The next morning he’d shown up for breakfast at Mama’s with Graham, as they always did on Sundays. And since I worked the front on the weekends, I worked their table. I didn’t say a word to him, and he didn’t speak to me, but those eyes of his never once stopped following me from the moment he entered the café until they left.
I’d tried like hell not to look at him, but I could still feel his stare . . .
Searching, begging, asking and telling a hundred things I refused to hear.
By the time they left, I was shaking from forcing myself not to look at him.
When I got off work on Monday, my car was in the parking lot of Mama’s with a note tucked into the windshield. I’d taken one look at the black smudges from the grease on the paper, and thrown the paper away without opening it.
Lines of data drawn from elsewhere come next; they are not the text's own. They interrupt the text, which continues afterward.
Organism: Homo sapiens
Source: Enrichr library LINCS L1000 Chem Pert
Set type: genes differentially expressed after treatment with a drug or compound
Resource: https://clue.io/

Up-regulated or higher (55):
- SIK1 (salt inducible kinase 1)
- PGGHG (protein-glucosylgalactosylhydroxylysine glucosidase)
- MPZL2 (myelin protein zero like 2)
- NNMT (nicotinamide N-methyltransferase)
- TSPAN13 (tetraspanin 13)
- BICC1 (BicC family RNA binding protein 1)
- SCNN1A (sodium channel epithelial 1 subunit alpha)
- CFI (complement factor I)
- FLRT3 (fibronectin leucine rich transmembrane protein 3)
- IGKV1-5 (immunoglobulin kappa variable 1-5)
- CPA3 (carboxypeptidase A3)
- H1-0 (H1.0 linker histone)
- CXCL14 (C-X-C motif chemokine ligand 14)
- CA12 (carbonic anhydrase 12)
- IGFBP2 (insulin like growth factor binding protein 2)
- IGKV4-1 (immunoglobulin kappa variable 4-1)
- AREG (amphiregulin)
- CDH11 (cadherin 11)
- JAG1 (jagged canonical Notch ligand 1)
- DHCR24 (24-dehydrocholesterol reductase)
- LAPTM4B (lysosomal protein transmembrane 4 beta)
- SELENOP (selenoprotein P)
- ZBTB16 (zinc finger and BTB domain containing 16)
- RGS2 (regulator of G protein signaling 2)
- ZNF331 (zinc finger protein 331)
- CDH1 (cadherin 1)
- CD24 (CD24 molecule)
- CHI3L1 (chitinase 3 like 1)
- TFPI (tissue factor pathway inhibitor)
- MAPT (microtubule associated protein tau)
- MT1HL1 (metallothionein 1H like 1)
- IFITM1 (interferon induced transmembrane protein 1)
- CHAC1 (ChaC glutathione specific gamma-glutamylcyclotransferase 1)
- HPGD (15-hydroxyprostaglandin dehydrogenase)
- BMP2 (bone morphogenetic protein 2)
- ITGA6 (integrin subunit alpha 6)
- TEX10 (testis expressed 10)
- OLFML3 (olfactomedin like 3)
- ELF3 (E74 like ETS transcription factor 3)
- MT1H (metallothionein 1H)
- CLC (Charcot-Leyden crystal galectin)
- ID1 (inhibitor of DNA binding 1)
- CREB1 (cAMP responsive element binding protein 1)
- ALDH2 (aldehyde dehydrogenase 2 family member)
- IGL (immunoglobulin lambda locus)
- CXCL12 (C-X-C motif chemokine ligand 12)
- GALNT3 (polypeptide N-acetylgalactosaminyltransferase 3)
- ST3GAL5 (ST3 beta-galactoside alpha-2,3-sialyltransferase 5)
- SLC30A1 (solute carrier family 30 member 1)
- SERPINA1 (serpin family A member 1)
- PRKCI (protein kinase C iota)
- TACSTD2 (tumor associated calcium signal transducer 2)
- STK32B (serine/threonine kinase 32B)
- EREG (epiregulin)
- SORL1 (sortilin related receptor 1)

Down-regulated or lower (28):
AKAP12, ANXA6, AP1S2, ASAP2, BEX1, DEGS1, FGL2, FHL1, FLNA, IGFBP3, KCTD12, KLF4, KMO, MYL9, NEFH, NR2F2, NREP, PAN2, PAPSS2, PFKP, PTGER4, RPL31, SAMHD1, SCGB2A2, SLC16A3,
SMTN, SNAP25, TUBA1A

Set: LJP007 PC3 24H-HG-9-91-01-3.33
# cinchonidine

Organism: Homo sapiens
Source: DSigDB
Evidence: expression signature from Connectivity Map microarrays

Down in MCF7 cells (2):
ALAS1, TFRC

Up in MCF7 cells (1):
- HMOX1 (heme oxygenase 1)

Down in PC3 cells (2):
- ALAS1 (5'-aminolevulinate synthase 1)
- TFRC (transferrin receptor)

Up in PC3 cells (1):
HMOX1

Tuesday he’d walked into Mama’s with purpose, right up to where I was waiting on a table in the back. White shirt, straining against his muscular form and stained with grease, every inch of him demanded attention and screamed for me to touch.
I’d turned my back on him and forced myself to focus on taking my table’s order.
My breath had caught in my throat when one of his hands went to my hip and his lips brushed against my ear. Goose bumps covered my arms and my stomach swirled with heat as his deep voice rumbled.
“Keep pretending I don’t exist. Keep ignoring me. Keep acting invisible if it makes you feel better, Charlie Girl. In case you haven’t noticed, I fucking see you.” His fingers flexed against my hip as if to prove his point. “I’m not giving up until you talk to me.”
When I didn’t respond to him, he’d turned and left.
Each of those days, there had been a text from him asking me to call him.
I hadn’t.
I also hadn’t asked him to help me move in.
But there he was, standing in front of me, looking the same as he had the day before. Demanding attention and screaming for me to touch.
I curled my hands into fists and wrapped an arm around my waist.
At least he’d changed before he’d come, though the streaks of grease that he’d missed on his arms made it clear that he’d come from work. Not that what he had changed into hid his size or strength any more than that tight white shirt had.
“Charlie Girl,” Deacon murmured, his voice barely above a growl.
His mouth was set in a grimace and his light brown eyes were conflicted; when they flicked up at something behind me, they flashed with rage.
“Dude, it’s almost eight. I told you we were moving her in two hours ago,” Graham said from behind me.
Not something, I realized. Someone.
“Got held up at the shop with an emergency. I can see I missed a lot.”
Heat crawled up my cheeks at Deacon’s meaning, and I realized he’d come in when Graham had kissed me.
If somehow Graham had missed the implication of Deacon’s words, it would have been impossible to miss the glare that was clearly directed at him.
Bold, unyielding.
“Yeah, the whole thing,” Graham said slowly, awkwardly.
I forced myself to look away from Deacon, and turned back to find Graham tapping away on his phone, completely oblivious to Deacon’s anger.